Target: Vwf
Organism: Rattus norvegicus (translated from human by orthology)
Evidence: text mining, prediction, high-throughput screens or automatic expansion of pathway diagrams; not curated as such by hand
Identifier: A0A8I6AF98

Text-mined or predicted regulation:
- Clock induces transcription of Vwf [ExTRI, GEREDB, ReMap, DoRothEA confidence D; PMID 20658528]
- Transcription factors without a cited paper, each regulates transcription of Vwf: A0A8I5ZMQ8, Egr1, Esr1, Fos, Foxa1, Foxp1, Gata3, Hnf4a, Mitf, Tfap2c, Tp53 [PAZAR, DoRothEA confidence D]; Maff [ENCODE-proximal]; Tal1 [ARACNe-GTEx, PAZAR, DoRothEA confidence D]
# Protein biosynthesis > organelle machinery > plastidial ribosome > small ribosomal subunit proteome > component psRPS21 or mtRPS21

Organism: Phyllostachys edulis
Source: MapMan bin assignment (PLAZA 5.0)

Genes assigned to this bin (2):
- PH02Gene12329
- PH02Gene04772

Identifier: 17.7.2.2.21
Parent terms: is a Protein biosynthesis > organelle machinery > plastidial ribosome > small ribosomal subunit proteome
Organism: Aegilops tauschii
Source: MapMan bin assignment (PLAZA 5.0)

Poly(A) polymerase activity (13):
AET1Gv20544700, AET2Gv20138500, AET2Gv20190300, AET2Gv20729100, AET2Gv20729400, AET2Gv20999200, AET3Gv20010100, AET4Gv20140400, AET5Gv20244100, AET6Gv20468200, AET6Gv20780900, AET7Gv20461100, AET7Gv20906200

Cleavage and Specificity Factor (CPSF) complex (12):
AET5Gv21052200, AET3Gv20629000, AET2Gv20112100, AET6Gv20663800, AET2Gv20157200, AET5Gv20683900, AET7Gv21131400, AET5Gv21232500, AET5Gv20833700, AET4Gv20117900, AET5Gv20332400, AET5Gv20498700

Cleavage Stimulatory Factor (CstF) complex (4):
AET1Gv20803600, AET3Gv20163700, AET4Gv20194900, AET5Gv20911800

Cleavage Factor I (CF-Im) complex (4):
AET2Gv21257600, AET7Gv20817300, AET1Gv20851600, AET5Gv20594500

Cleavage Factor II (CF-IIm) complex (3):
AET0Gv20155600, AET4Gv20016900, AET6Gv20459900

MapMan bin: RNA processing > RNA 3'-end processing > mRNA polyadenylation
Identifier: 16.3.1
Parent terms: is a RNA processing > RNA 3'-end processing
Child terms with annotated genes: RNA processing > RNA 3'-end processing > mRNA polyadenylation > poly(A) RNA polymerase activity (13); RNA processing > RNA 3'-end processing > mRNA polyadenylation > Cleavage and Polyadenylation Specificity Factor (CPSF) complex (12); RNA processing > RNA 3'-end processing > mRNA polyadenylation > Cleavage Stimulatory Factor (CstF) complex (4); RNA processing > RNA 3'-end processing > mRNA polyadenylation > Cleavage Factor I (CF-Im) complex (4); RNA processing > RNA 3'-end processing > mRNA polyadenylation > Cleavage Factor II (CF-IIm) complex (3)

━━━━━━━━━━━━━━━━━━━━━━━━━━━━━━

WHAT THE TASK REQUIRES
From the listing above, repeat exactly the lines starting at the line that includes "# Protein biosynthesis" and ending at the line that includes "Poly(A) polymerase activity", with nothing outside that span.

RESPONSE BOX
# Protein biosynthesis > organelle machinery > plastidial ribosome > small ribosomal subunit proteome > component psRPS21 or mtRPS21

Organism: Phyllostachys edulis
Source: MapMan bin assignment (PLAZA 5.0)

Genes assigned to this bin (2):
- PH02Gene12329
- PH02Gene04772

Identifier: 17.7.2.2.21
Parent terms: is a Protein biosynthesis > organelle machinery > plastidial ribosome > small ribosomal subunit proteome
Organism: Aegilops tauschii
Source: MapMan bin assignment (PLAZA 5.0)

Poly(A) polymerase activity (13):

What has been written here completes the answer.